> **Work instructions**: Where a line below contains "Zinc", count it. Reply with the total only.

> **Records**:
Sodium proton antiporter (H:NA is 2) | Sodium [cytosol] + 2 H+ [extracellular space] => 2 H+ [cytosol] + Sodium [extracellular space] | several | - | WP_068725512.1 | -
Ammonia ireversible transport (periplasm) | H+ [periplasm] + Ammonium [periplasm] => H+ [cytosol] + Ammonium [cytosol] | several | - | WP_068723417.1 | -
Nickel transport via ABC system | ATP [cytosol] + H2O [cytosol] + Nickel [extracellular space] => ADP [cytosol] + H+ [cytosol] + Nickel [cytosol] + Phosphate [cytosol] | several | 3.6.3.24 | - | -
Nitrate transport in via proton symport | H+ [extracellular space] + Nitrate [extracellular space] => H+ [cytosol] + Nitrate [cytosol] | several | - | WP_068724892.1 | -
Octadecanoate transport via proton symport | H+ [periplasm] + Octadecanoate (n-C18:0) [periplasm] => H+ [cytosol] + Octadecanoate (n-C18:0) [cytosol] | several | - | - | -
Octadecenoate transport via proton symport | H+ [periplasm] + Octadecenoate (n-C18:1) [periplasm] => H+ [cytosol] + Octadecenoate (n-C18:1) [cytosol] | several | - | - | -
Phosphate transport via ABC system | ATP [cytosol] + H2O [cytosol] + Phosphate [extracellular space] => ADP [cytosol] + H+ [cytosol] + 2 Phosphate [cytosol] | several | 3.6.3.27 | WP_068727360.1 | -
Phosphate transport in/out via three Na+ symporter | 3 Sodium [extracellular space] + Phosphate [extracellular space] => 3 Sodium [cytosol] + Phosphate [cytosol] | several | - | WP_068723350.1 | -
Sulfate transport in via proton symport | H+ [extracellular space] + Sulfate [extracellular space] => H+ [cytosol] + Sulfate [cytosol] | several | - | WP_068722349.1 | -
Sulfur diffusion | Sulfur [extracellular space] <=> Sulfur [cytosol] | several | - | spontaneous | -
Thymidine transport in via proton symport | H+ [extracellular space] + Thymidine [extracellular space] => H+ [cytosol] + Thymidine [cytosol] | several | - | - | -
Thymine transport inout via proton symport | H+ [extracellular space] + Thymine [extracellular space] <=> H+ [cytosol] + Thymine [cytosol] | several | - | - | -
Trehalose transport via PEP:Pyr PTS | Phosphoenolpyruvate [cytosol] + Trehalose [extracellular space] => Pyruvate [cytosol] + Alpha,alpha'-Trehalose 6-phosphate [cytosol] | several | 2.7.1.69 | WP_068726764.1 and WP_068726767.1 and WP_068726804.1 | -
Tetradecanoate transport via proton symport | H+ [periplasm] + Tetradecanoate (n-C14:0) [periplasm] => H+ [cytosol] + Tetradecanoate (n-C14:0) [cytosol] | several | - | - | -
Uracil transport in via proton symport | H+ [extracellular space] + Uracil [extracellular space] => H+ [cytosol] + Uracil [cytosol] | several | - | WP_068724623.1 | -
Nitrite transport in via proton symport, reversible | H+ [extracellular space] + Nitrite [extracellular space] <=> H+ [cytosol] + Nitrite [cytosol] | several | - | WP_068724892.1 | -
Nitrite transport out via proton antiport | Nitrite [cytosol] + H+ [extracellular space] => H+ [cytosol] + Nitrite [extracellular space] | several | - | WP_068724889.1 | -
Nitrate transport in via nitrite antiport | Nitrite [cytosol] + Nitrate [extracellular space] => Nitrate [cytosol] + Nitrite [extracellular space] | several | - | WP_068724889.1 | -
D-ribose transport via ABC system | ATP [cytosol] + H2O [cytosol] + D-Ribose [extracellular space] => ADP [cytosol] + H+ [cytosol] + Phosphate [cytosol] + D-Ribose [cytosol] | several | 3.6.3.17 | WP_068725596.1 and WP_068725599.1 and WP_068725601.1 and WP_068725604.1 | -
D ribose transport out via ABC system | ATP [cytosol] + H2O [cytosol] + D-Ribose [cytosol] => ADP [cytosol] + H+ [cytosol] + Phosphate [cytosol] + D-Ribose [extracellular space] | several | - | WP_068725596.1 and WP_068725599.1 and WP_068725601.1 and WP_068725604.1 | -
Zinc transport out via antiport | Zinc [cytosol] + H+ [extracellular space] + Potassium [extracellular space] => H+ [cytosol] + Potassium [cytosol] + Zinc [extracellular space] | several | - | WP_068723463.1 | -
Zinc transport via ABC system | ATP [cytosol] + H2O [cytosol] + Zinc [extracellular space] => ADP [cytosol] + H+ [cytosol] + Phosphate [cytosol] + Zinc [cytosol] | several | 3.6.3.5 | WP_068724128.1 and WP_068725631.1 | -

> **Response area**: 2